(GIVEN RECORDS begins)

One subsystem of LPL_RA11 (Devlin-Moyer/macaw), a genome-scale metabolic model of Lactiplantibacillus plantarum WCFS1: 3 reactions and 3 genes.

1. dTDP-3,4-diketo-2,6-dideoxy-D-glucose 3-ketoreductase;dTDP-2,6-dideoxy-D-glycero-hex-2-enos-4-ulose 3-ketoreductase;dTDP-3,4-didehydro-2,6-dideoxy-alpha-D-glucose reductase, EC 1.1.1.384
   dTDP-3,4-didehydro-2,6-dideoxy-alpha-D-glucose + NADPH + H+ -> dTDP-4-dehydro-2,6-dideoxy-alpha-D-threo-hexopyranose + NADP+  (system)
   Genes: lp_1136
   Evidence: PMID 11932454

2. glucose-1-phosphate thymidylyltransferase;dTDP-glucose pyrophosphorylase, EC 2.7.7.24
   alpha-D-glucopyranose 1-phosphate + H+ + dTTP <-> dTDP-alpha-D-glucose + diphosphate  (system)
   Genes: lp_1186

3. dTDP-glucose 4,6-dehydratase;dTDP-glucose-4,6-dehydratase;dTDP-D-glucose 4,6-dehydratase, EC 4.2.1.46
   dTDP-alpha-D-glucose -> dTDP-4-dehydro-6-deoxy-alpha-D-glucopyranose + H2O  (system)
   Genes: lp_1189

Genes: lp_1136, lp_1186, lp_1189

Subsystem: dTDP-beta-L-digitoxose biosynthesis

(GIVEN RECORDS ends)
(GIVEN RECORDS begins)

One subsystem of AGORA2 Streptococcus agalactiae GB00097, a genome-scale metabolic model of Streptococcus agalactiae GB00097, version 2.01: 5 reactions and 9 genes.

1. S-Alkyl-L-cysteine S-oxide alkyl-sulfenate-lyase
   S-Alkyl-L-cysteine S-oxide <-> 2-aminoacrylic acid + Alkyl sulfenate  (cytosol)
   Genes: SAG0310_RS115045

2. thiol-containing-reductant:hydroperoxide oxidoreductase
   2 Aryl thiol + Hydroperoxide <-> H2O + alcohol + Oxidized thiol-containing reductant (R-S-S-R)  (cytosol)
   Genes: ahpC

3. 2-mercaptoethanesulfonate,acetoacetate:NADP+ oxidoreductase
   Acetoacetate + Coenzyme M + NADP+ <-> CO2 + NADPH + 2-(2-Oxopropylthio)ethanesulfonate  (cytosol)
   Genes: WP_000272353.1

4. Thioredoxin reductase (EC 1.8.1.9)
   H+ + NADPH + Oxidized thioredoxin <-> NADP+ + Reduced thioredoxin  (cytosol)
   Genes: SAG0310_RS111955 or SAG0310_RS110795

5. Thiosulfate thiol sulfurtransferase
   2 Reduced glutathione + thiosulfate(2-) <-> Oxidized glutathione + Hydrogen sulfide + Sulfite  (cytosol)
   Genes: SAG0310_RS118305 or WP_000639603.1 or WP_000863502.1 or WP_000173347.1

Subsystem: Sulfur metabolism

(GIVEN RECORDS ends)
(GIVEN RECORDS begins)

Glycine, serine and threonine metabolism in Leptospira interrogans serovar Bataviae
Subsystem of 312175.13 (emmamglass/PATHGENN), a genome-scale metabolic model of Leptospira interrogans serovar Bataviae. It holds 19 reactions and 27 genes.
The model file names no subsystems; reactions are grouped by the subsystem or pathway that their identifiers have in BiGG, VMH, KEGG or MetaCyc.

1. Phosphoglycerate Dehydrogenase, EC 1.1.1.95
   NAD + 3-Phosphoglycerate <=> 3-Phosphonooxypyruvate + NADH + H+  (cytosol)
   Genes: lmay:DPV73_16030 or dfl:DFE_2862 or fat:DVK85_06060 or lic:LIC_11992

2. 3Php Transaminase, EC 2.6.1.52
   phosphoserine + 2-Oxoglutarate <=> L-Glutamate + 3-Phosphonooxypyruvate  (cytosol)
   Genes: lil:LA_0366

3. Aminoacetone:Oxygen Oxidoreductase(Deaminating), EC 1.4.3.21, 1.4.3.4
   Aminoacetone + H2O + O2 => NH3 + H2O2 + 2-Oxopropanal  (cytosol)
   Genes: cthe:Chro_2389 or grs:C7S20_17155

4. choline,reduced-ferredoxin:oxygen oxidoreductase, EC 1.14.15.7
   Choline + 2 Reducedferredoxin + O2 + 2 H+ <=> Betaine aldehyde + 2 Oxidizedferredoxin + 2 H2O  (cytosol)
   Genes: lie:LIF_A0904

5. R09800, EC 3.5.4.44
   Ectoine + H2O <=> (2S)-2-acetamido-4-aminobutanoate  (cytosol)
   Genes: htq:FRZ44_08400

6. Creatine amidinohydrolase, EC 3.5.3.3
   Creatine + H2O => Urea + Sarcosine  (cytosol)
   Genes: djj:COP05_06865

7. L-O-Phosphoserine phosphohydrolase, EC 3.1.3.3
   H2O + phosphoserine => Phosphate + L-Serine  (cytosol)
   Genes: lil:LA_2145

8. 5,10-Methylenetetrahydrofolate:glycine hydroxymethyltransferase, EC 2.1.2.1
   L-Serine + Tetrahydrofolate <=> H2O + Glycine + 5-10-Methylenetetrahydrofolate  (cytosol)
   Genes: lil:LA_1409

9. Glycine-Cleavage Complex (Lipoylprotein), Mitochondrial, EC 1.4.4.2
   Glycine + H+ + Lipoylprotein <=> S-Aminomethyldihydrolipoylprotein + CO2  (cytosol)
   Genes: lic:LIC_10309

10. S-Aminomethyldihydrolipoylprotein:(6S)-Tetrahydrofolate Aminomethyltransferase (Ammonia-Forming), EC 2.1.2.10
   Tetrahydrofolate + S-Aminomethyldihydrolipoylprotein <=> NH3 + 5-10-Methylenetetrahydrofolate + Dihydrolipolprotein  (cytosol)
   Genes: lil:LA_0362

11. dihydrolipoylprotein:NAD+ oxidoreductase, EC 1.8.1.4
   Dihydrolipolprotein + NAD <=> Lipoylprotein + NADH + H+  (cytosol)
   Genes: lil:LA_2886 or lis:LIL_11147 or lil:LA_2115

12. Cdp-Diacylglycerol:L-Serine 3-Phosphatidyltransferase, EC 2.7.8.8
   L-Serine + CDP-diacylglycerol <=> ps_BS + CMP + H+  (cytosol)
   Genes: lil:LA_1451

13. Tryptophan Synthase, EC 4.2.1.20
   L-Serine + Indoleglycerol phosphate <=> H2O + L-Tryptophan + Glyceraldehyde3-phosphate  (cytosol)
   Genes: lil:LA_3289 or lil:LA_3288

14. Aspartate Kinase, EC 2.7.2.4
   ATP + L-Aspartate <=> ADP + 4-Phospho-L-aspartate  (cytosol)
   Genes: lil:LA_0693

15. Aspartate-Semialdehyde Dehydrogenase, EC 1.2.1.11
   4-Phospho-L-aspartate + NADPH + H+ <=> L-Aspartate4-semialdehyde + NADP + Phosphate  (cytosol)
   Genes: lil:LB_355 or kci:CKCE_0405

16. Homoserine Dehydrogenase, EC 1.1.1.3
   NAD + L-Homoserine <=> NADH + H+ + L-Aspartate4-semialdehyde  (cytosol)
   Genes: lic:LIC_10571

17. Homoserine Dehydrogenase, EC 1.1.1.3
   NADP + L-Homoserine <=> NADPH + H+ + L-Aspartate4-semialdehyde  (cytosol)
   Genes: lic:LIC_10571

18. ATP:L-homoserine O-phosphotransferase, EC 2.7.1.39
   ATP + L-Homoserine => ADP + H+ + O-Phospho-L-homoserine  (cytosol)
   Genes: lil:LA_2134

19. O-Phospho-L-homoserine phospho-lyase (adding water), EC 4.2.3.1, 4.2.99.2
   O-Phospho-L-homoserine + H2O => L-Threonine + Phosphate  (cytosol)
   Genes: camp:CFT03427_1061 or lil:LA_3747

(GIVEN RECORDS ends)

Filter these records, keeping every line where the word "NADPH" occurs.

   dTDP-3,4-didehydro-2,6-dideoxy-alpha-D-glucose + NADPH + H+ -> dTDP-4-dehydro-2,6-dideoxy-alpha-D-threo-hexopyranose + NADP+  (system)
   Acetoacetate + Coenzyme M + NADP+ <-> CO2 + NADPH + 2-(2-Oxopropylthio)ethanesulfonate  (cytosol)
   H+ + NADPH + Oxidized thioredoxin <-> NADP+ + Reduced thioredoxin  (cytosol)
   4-Phospho-L-aspartate + NADPH + H+ <=> L-Aspartate4-semialdehyde + NADP + Phosphate  (cytosol)
   NADP + L-Homoserine <=> NADPH + H+ + L-Aspartate4-semialdehyde  (cytosol)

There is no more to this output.